Henry Gee on a Silly Meme
Posted by Michael Livingston in Homelife on September 17th, 2009
I thought it would go away weeks ago, but I saw it again tonight. Almost as if it has perfect health care coverage, the Facebook health-care status meme just won’t die. You know, the one reading thus:
No one should die because they cannot afford health care, and no one should go broke because they get sick. If you agree, please post this as your status for the rest of the day
While this isn’t the time and place to enter into the debate about health care (I’m in favor of reform, by the way, and a pox on those who desire the status quo), it is the time to pass along a proper reading of that meme. Henry Gee (an uber-awesome editor for Nature Magazine) does a great job of breaking down the perniciousness of the statement — he notes that it “keeps popping up on Facebook like an efflorescence of herpes” — so I’ll just send you to his blog. It’ll be better coming from him, you know; he’s British.
Whereas I agree with the first two statements, I find that the third disgusts me for the same reason that I am disgusted by extreme politics – or religious movements – in which people are required to hang up their brains and indeed all powers of reason to follow the herd.
Tolkien in the Spring
Posted by Michael Livingston in Academics on September 15th, 2009
For any cadets stumbling around and finding this site, this news is just in:
208: Special Topics (Tolkien) – Livingston
Yep. That’s a class on J.R.R. Tolkien being offered for your attending and learning pleasure this spring, here at The Citadel.
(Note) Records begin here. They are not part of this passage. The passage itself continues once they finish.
Coagulation factor XIa complex
Organism: Homo sapiens
Complex Portal accession: CPX-6205
Also called: FXI complex; Coagulation factor F11 complex; FXIa complex
Assembly: Heterodimer

A serine-type endopeptidase complex of the intrinsic blood coagulation pathway (contact activation pathway). Cleaves Arg-|-Ala and Arg-|-Val bonds of factor IX (P00740) by limited proteolysis to form active factor IXa (CPX-4945) and contributes to factor VIIa-TF complex (CPX-2808) activation. Also binds platelet glycoprotein Ib:IX:V complex. The coagulation pathway is terminated when fibrinogen is cleaved to fibrin which in turn polymerizes to produce a clot. Its zymogen form is activated by limited proteolysis by factor XIIa (CPX-6209) and thrombin (CPX-6222) to form active factor XIa. Inhibited by antithrombin (SERPINC1, P01008).

Properties: Unlike most coagulation factors, FXIa probably doesn't directly bind calcium.

Gene Ontology: serine-type endopeptidase complex (GO:1905370); zymogen activation (GO:0031638); extracellular space (GO:0005615); blood coagulation, intrinsic pathway (GO:0007597); serine-type endopeptidase activity (GO:0004252); proteolysis (GO:0006508)

Components:
- F11 processed chain (Coagulation factor XI, UniProt P03951-PRO_0000027825), 1 copy
- F11 processed chain (Coagulation factor XI, UniProt P03951-PRO_0000027826), 1 copy

Disease: Factor XI deficiency [MONDO:0020587]: a coagulation disorder characterized by the partial or complete absence of factor XI activity in the blood.
EC: 3.4.21.27
Reactome: R-HSA-158234, R-HSA-158143
Evidence: physical interaction evidence used in manual assertion (ECO:0000353); wwpdb:5qtx
References: PMID 31932224, PMID 12524220
Pathway figure: Biosynthetic pathway to AI-2
Paper: S-Ribosylhomocysteine Analogues Containing a [4-Thio]ribose Ring. Adam J. Sobczak, et al. Carbohydr Res. ;415:39-47. PMC4604056, F1

Caption: Biosynthetic pathway to AI-2. Enzymatic conversion of SRH to DPD by LuxS.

And with that 200 number almost everyone can take it.
So tell your friends, kids. Seriously. I want to break triple digits on this one.
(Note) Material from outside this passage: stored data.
# NACA (nascent polypeptide associated complex subunit alpha)

Organism: Homo sapiens
Source: CollecTRI2
Regulator class: transcription cofactor
Content: signed links from curated resources and from text mining of abstracts (ExTRI2); counts in brackets are statements of an increase or a decrease

Activated targets (9):
- MB (myoglobin): ExTRI2 (2 up, 0 down); PMID 8698236, 37443729
- USP53 (ubiquitin specific peptidase 53): ExTRI2; PMID 33875709
- MYOG (myogenin): ExTRI2 (2 up, 1 down); PMID 34490239, 25209525
- GYPA (glycophorin A (MNS blood group)): ExTRI2; PMID 15784678
- PTH1R (parathyroid hormone 1 receptor): ExTRI2; PMID 35055125
- MMP9 (matrix metallopeptidase 9): ExTRI2 (2 up, 0 down); PMID 30948508
- IRX4 (iroquois homeobox 4): ExTRI2; PMID 21071677
- BGLAP (bone gamma-carboxyglutamate protein): ExTRI2; PMID 32877713, 30948508
- LRP6 (LDL receptor related protein 6): ExTRI2 (3 up, 0 down); PMID 35055125, 29413898

Repressed targets (4):
- CAPN3 (calpain 3): ExTRI2; PMID 23662692
- JUN (Jun proto-oncogene, AP-1 transcription factor subunit): ExTRI2 (1 up, 1 down); PMID 30948508
- CAPN1 (calpain 1): ExTRI2; PMID 23662692
- NFIL3 (nuclear factor, interleukin 3 regulated): ExTRI2 (2 up, 1 down); PMID 32877713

H.G. Wells Article in Print
Posted by Michael Livingston in Academics on September 13th, 2009
I got a little package in the mail on Friday from the Netherlands, which is not something that happens every day. I did, however, have several theories about what it might be when I finally whipped out my knife to open it up. Material from one of the overseas contributors to my current book project on the Battle of Brunanburh, perhaps. Or something from one of the Dutch scholars I worked with for the terrific Middle English Texts Series edition of Everyman and its Dutch original, Enckerlijc. Or maybe something from some of the good folks I met when I lived for a semester at Kasteel Vaeshartelt in Maastricht.
Nope, nope, and nope. Instead, it turned out to be two copies of the latest volume of The Wellsian, The Journal of the H.G. Wells Society. My article, “The Tripods of Vulcan and Mars: Homer, Darwin, and the Fighting Machines of H.G. Wells’s The War of the Worlds,” appears on pages 54-60.
Pretty cool stuff to see, especially since it has been so long since I learned of its acceptance. In the meantime I’d sort of pushed it from my mind, making its appearance in my hands a real treat of a surprise.